* _Record set_:

MAR05261 | antichymotrypsin + 422 ATP + 844 H2O → 422 ADP + 34 alanine + 16 arginine + 19 asparagine + 25 aspartate + 3 cysteine + 29 glutamate + 17 glutamine + 16 glycine + 434 H+ + 9 histidine + 20 isoleucine + 59 leucine + 26 lysine + 14 methionine + 25 phenylalanine + 422 Pi + 16 proline + 30 serine + 29 threonine + 3 tryptophan + 9 tyrosine + 24 valine | lysosome | - | CTSA or CTSG or LGMN or CTSZ or CTSH or CTSC or CTSD or NAPSA or CTSL or CTSV or CTSK or CTSS or CTSB or TPP1 or CTSW or CTSF or CTSE or CTSO | - Closed in the default model.
MAR05262 | antitrypsin + 417 ATP + 834 H2O → 417 ADP + 26 alanine + 7 arginine + 19 asparagine + 24 aspartate + 3 cysteine + 32 glutamate + 18 glutamine + 24 glycine + 432 H+ + 13 histidine + 20 isoleucine + 51 leucine + 34 lysine + 10 methionine + 27 phenylalanine + 417 Pi + 19 proline + 25 serine + 30 threonine + 3 tryptophan + 6 tyrosine + 27 valine | cytosol | - | - | - Closed in the default model.
MAR05263 | antitrypsin + 417 ATP + 834 H2O → 417 ADP + 26 alanine + 7 arginine + 19 asparagine + 24 aspartate + 3 cysteine + 32 glutamate + 18 glutamine + 24 glycine + 432 H+ + 13 histidine + 20 isoleucine + 51 leucine + 34 lysine + 10 methionine + 27 phenylalanine + 417 Pi + 19 proline + 25 serine + 30 threonine + 3 tryptophan + 6 tyrosine + 27 valine | lysosome | - | CTSA or CTSG or LGMN or CTSZ or CTSH or CTSC or CTSD or NAPSA or CTSL or CTSV or CTSK or CTSS or CTSB or TPP1 or CTSW or CTSF or CTSE or CTSO | - Closed in the default model.
MAR05264 | apoB100 + 4560 ATP + 9120 H2O → 4560 ADP + 275 alanine + 150 arginine + 247 asparagine + 233 aspartate + 25 cysteine + 298 glutamate + 230 glutamine + 207 glycine + 4584 H+ + 115 histidine + 285 isoleucine + 533 leucine + 357 lysine + 79 methionine + 224 phenylalanine + 4560 Pi + 171 proline + 392 serine + 300 threonine + 37 tryptophan + 151 tyrosine + 252 valine | cytosol | - | - | - Closed in the default model.
MAR05265 | apoB100 + 4560 ATP + 9120 H2O → 4560 ADP + 275 alanine + 150 arginine + 247 asparagine + 233 aspartate + 25 cysteine + 298 glutamate + 230 glutamine + 207 glycine + 4584 H+ + 115 histidine + 285 isoleucine + 533 leucine + 357 lysine + 79 methionine + 224 phenylalanine + 4560 Pi + 171 proline + 392 serine + 300 threonine + 37 tryptophan + 151 tyrosine + 252 valine | lysosome | - | CTSA or CTSG or LGMN or CTSZ or CTSH or CTSC or CTSD or NAPSA or CTSL or CTSV or CTSK or CTSS or CTSB or TPP1 or CTSW or CTSF or CTSE or CTSO | -
MAR05266 | apo-[ACP] + 123 ATP + 246 H2O → 123 ADP + 11 alanine + 9 arginine + asparagine + 8 aspartate + 2 cysteine + 5 glutamate + 7 glutamine + 6 glycine + 123 H+ + histidine + 4 isoleucine + 20 leucine + 4 lysine + 5 methionine + 3 phenylalanine + 123 Pi + 9 proline + 8 serine + 6 threonine + 4 tyrosine + 11 valine | cytosol | - | - | - Closed in the default model.
MAR05267 | 86 ATP + 172 H2O + mitoApo-[ACP] → 86 ADP + 3 alanine + arginine + asparagine + 13 aspartate + cysteine + 9 glutamate + 3 glutamine + 3 glycine + 100 H+ + histidine + 8 isoleucine + 10 leucine + 7 lysine + 5 methionine + 3 phenylalanine + 86 Pi + 5 proline + 3 serine + threonine + 4 tyrosine + 6 valine | mitochondria | - | - | - Closed in the default model.
MAR05268 | apoC1 + 82 ATP + 164 H2O → 82 ADP + 5 alanine + 4 arginine + asparagine + 4 aspartate + 8 glutamate + 3 glutamine + 3 glycine + 81 H+ + 4 isoleucine + 12 leucine + 9 lysine + 2 methionine + 4 phenylalanine + 82 Pi + 4 proline + 9 serine + 3 threonine + tryptophan + 7 valine | cytosol | - | - | - Closed in the default model.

* _Your instructions_: Quote all the records exactly, please, leaving none out.

* _Output for this exercise_:
MAR05261 | antichymotrypsin + 422 ATP + 844 H2O → 422 ADP + 34 alanine + 16 arginine + 19 asparagine + 25 aspartate + 3 cysteine + 29 glutamate + 17 glutamine + 16 glycine + 434 H+ + 9 histidine + 20 isoleucine + 59 leucine + 26 lysine + 14 methionine + 25 phenylalanine + 422 Pi + 16 proline + 30 serine + 29 threonine + 3 tryptophan + 9 tyrosine + 24 valine | lysosome | - | CTSA or CTSG or LGMN or CTSZ or CTSH or CTSC or CTSD or NAPSA or CTSL or CTSV or CTSK or CTSS or CTSB or TPP1 or CTSW or CTSF or CTSE or CTSO | - Closed in the default model.
MAR05262 | antitrypsin + 417 ATP + 834 H2O → 417 ADP + 26 alanine + 7 arginine + 19 asparagine + 24 aspartate + 3 cysteine + 32 glutamate + 18 glutamine + 24 glycine + 432 H+ + 13 histidine + 20 isoleucine + 51 leucine + 34 lysine + 10 methionine + 27 phenylalanine + 417 Pi + 19 proline + 25 serine + 30 threonine + 3 tryptophan + 6 tyrosine + 27 valine | cytosol | - | - | - Closed in the default model.
MAR05263 | antitrypsin + 417 ATP + 834 H2O → 417 ADP + 26 alanine + 7 arginine + 19 asparagine + 24 aspartate + 3 cysteine + 32 glutamate + 18 glutamine + 24 glycine + 432 H+ + 13 histidine + 20 isoleucine + 51 leucine + 34 lysine + 10 methionine + 27 phenylalanine + 417 Pi + 19 proline + 25 serine + 30 threonine + 3 tryptophan + 6 tyrosine + 27 valine | lysosome | - | CTSA or CTSG or LGMN or CTSZ or CTSH or CTSC or CTSD or NAPSA or CTSL or CTSV or CTSK or CTSS or CTSB or TPP1 or CTSW or CTSF or CTSE or CTSO | - Closed in the default model.
MAR05264 | apoB100 + 4560 ATP + 9120 H2O → 4560 ADP + 275 alanine + 150 arginine + 247 asparagine + 233 aspartate + 25 cysteine + 298 glutamate + 230 glutamine + 207 glycine + 4584 H+ + 115 histidine + 285 isoleucine + 533 leucine + 357 lysine + 79 methionine + 224 phenylalanine + 4560 Pi + 171 proline + 392 serine + 300 threonine + 37 tryptophan + 151 tyrosine + 252 valine | cytosol | - | - | - Closed in the default model.
MAR05265 | apoB100 + 4560 ATP + 9120 H2O → 4560 ADP + 275 alanine + 150 arginine + 247 asparagine + 233 aspartate + 25 cysteine + 298 glutamate + 230 glutamine + 207 glycine + 4584 H+ + 115 histidine + 285 isoleucine + 533 leucine + 357 lysine + 79 methionine + 224 phenylalanine + 4560 Pi + 171 proline + 392 serine + 300 threonine + 37 tryptophan + 151 tyrosine + 252 valine | lysosome | - | CTSA or CTSG or LGMN or CTSZ or CTSH or CTSC or CTSD or NAPSA or CTSL or CTSV or CTSK or CTSS or CTSB or TPP1 or CTSW or CTSF or CTSE or CTSO | -
MAR05266 | apo-[ACP] + 123 ATP + 246 H2O → 123 ADP + 11 alanine + 9 arginine + asparagine + 8 aspartate + 2 cysteine + 5 glutamate + 7 glutamine + 6 glycine + 123 H+ + histidine + 4 isoleucine + 20 leucine + 4 lysine + 5 methionine + 3 phenylalanine + 123 Pi + 9 proline + 8 serine + 6 threonine + 4 tyrosine + 11 valine | cytosol | - | - | - Closed in the default model.
MAR05267 | 86 ATP + 172 H2O + mitoApo-[ACP] → 86 ADP + 3 alanine + arginine + asparagine + 13 aspartate + cysteine + 9 glutamate + 3 glutamine + 3 glycine + 100 H+ + histidine + 8 isoleucine + 10 leucine + 7 lysine + 5 methionine + 3 phenylalanine + 86 Pi + 5 proline + 3 serine + threonine + 4 tyrosine + 6 valine | mitochondria | - | - | - Closed in the default model.
MAR05268 | apoC1 + 82 ATP + 164 H2O → 82 ADP + 5 alanine + 4 arginine + asparagine + 4 aspartate + 8 glutamate + 3 glutamine + 3 glycine + 81 H+ + 4 isoleucine + 12 leucine + 9 lysine + 2 methionine + 4 phenylalanine + 82 Pi + 4 proline + 9 serine + 3 threonine + tryptophan + 7 valine | cytosol | - | - | - Closed in the default model.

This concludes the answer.